> [EXERCISE REQUIREMENTS]: Nothing but the lines from the one containing "- Ror2 (receptor" through the last line of the entries should appear in the output, each verbatim.

-- MATERIAL FOR THE TASK follows --

hippocampus atrophy
Mus musculus, Mouse Genome Informatics, Mammalian Phenotype annotations of single-gene genotypes

acquired diminution of the size of the hippocampus associated with wasting as from death and reabsorption of cells, diminished cellular proliferation, decreased cellular volume, pressure, ischemia, malnutrition, reduced function or malfunction, or hormonal change

Identifier: MP:0030003
Synonyms: atrophic hippocampus; hippocampal atrophy
Parent terms: is a small hippocampus

Genes whose perturbation gives this phenotype (5):
- Bicd2 (BICD cargo adaptor 2): Bicd2<tm1.1Hgrd>/Bicd2<tm1.1Hgrd> PMID:24614806
- Gmnc (geminin coiled-coil domain containing): Gmnc<tm1.1Strc>/Gmnc<tm1.1Strc> PMID:26933123
- Trappc9 (trafficking protein particle complex 9): Trappc9<em1Xyli>/Trappc9<em1Xyli> PMID:33208359
- Eef1d (eukaryotic translation elongation factor 1 delta): Eef1d<tm1.2Mkma>/Eef1d<tm1.2Mkma> PMID:30333725
- Clcn3 (chloride channel, voltage-sensitive 3): Clcn3<tm1Suc>/Clcn3<tm1Suc> PMID:12059962
# CNDP1

Organism: Homo sapiens
Source: Enrichr library BioPlex 2017
Set type: proteins that physically interact with the named protein or belong to its complex
Resource: http://bioplex.hms.harvard.edu/

Genes (11):
CNDP2, COX7A2, ESR1, HSP90AB4P, MANEA, PIGM, POTEF, RAB3B, SLC16A10, SLC25A16, SLC25A6
Set: MP_ABNORMAL_PHALANX_MORPHOLOGY
Species: Mus musculus
Database: MSigDB 2026.2.Mm, Mammalian Phenotype Ontology
Description: any structural anomaly of any of the long bones of the digits
Exact source: MP:0005306

Members (77):
- Acvr1 (activin A receptor, type 1)
- Adamts17 (ADAM metallopeptidase with thrombospondin type 1 motif 17)
- Adamtsl2 (ADAMTS-like 2)
- Alkbh1 (alkB homolog 1, histone H2A dioxygenase)
- Asap1 (ArfGAP with SH3 domain, ankyrin repeat and PH domain1)
- Bmpr1b (bone morphogenetic protein receptor, type 1B)
- Cant1 (calcium activated nucleotidase 1)
- Cbfb (core binding factor beta)
- Ccp110 (centriolar coiled coil protein 110)
- Chst11 (carbohydrate sulfotransferase 11)
- Chsy1 (chondroitin sulfate synthase 1)
- Chuk (conserved helix-loop-helix ubiquitous kinase)
- Col2a1 (collagen, type II, alpha 1)
- Ctsk (cathepsin K)
- Cyp51 (cytochrome P450, family 51)
- Dlx5 (distal-less homeobox 5)
- Dlx6 (distal-less homeobox 6)
- En1 (engrailed 1)
- Evx2 (even-skipped homeobox 2)
- Fanci (Fanconi anemia, complementation group I)
- Fbn1 (fibrillin 1)
- Fbn2 (fibrillin 2)
- Fgfr1 (fibroblast growth factor receptor 1)
- Fgr (FGR proto-oncogene, Src family tyrosine kinase)
- Flnb (filamin, beta)
- Fmn1 (formin 1)
- Foxc1 (forkhead box C1)
- Frem2 (Fras1 related extracellular matrix protein 2)
- Fstl1 (follistatin-like 1)
- Gas1 (growth arrest specific 1)
- Gdf5 (growth differentiation factor 5)
- Gja1 (gap junction protein, alpha 1)
- Glce (glucuronyl C5-epimerase)
- Gli3 (GLI-Kruppel family member GLI3)
- Hoxa13 (homeobox A13)
- Hoxd11 (homeobox D11)
- Hoxd12 (homeobox D12)
- Hoxd13 (homeobox D13)
- Hs6st1 (heparan sulfate 6-O-sulfotransferase 1)
- Ift88 (intraflagellar transport 88)
- Ihh (Indian hedgehog)
- Inpp5e (inositol polyphosphate-5-phosphatase E)
- Irf6 (interferon regulatory factor 6)
- Jag2 (jagged 2)
- Lmbr1 (limb region 1)
- Lrp4 (low density lipoprotein receptor-related protein 4)
- Lrp5 (low density lipoprotein receptor-related protein 5)
- Mir92-1 (microRNA 92-1)
- Mks1 (MKS transition zone complex subunit 1)
- Myo10 (myosin X)
- Npr3 (natriuretic peptide receptor 3)
- Pbx4 (pre B cell leukemia homeobox 4)
- Pitx1 (paired-like homeodomain transcription factor 1)
- Plagl1 (pleiomorphic adenoma gene-like 1)
- Porcn (porcupine O-acyltransferase)
- Prickle1 (prickle planar cell polarity protein 1)
- Pstpip2 (proline-serine-threonine phosphatase-interacting protein 2)
- Rai1 (retinoic acid induced 1)
- Recql4 (RecQ protein-like 4)
- Ror2 (receptor tyrosine kinase-like orphan receptor 2)
- Rspo2 (R-spondin 2)
- Runx2 (runt related transcription factor 2)
- Sall4 (spalt like transcription factor 4)
- Sc5d (sterol-C5-desaturase)
- Scube3 (signal peptide, CUB domain, EGF-like 3)
- Sfn (stratifin)
- Shh (sonic hedgehog signaling molecule)
- Slc10a7 (solute carrier family 10 (sodium/bile acid cotransporter family), member 7)
- Sox11 (SRY (sex determining region Y)-box 11)
- Sp3 (trans-acting transcription factor 3)
- Tbx15 (T-box 15)
- Tbx5 (T-box 5)
- Trp63 (transformation related protein 63)
- Wdr19 (WD repeat domain 19)
- Wnt7a (WNT family member 7A)
- Zbtb16 (zinc finger and BTB domain containing 16)
- Zeb1 (zinc finger E-box binding homeobox 1)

-- MATERIAL FOR THE TASK concluded --

> [EXERCISE ANSWER]:
- Ror2 (receptor tyrosine kinase-like orphan receptor 2)
- Rspo2 (R-spondin 2)
- Runx2 (runt related transcription factor 2)
- Sall4 (spalt like transcription factor 4)
- Sc5d (sterol-C5-desaturase)
- Scube3 (signal peptide, CUB domain, EGF-like 3)
- Sfn (stratifin)
- Shh (sonic hedgehog signaling molecule)
- Slc10a7 (solute carrier family 10 (sodium/bile acid cotransporter family), member 7)
- Sox11 (SRY (sex determining region Y)-box 11)
- Sp3 (trans-acting transcription factor 3)
- Tbx15 (T-box 15)
- Tbx5 (T-box 5)
- Trp63 (transformation related protein 63)
- Wdr19 (WD repeat domain 19)
- Wnt7a (WNT family member 7A)
- Zbtb16 (zinc finger and BTB domain containing 16)
- Zeb1 (zinc finger E-box binding homeobox 1)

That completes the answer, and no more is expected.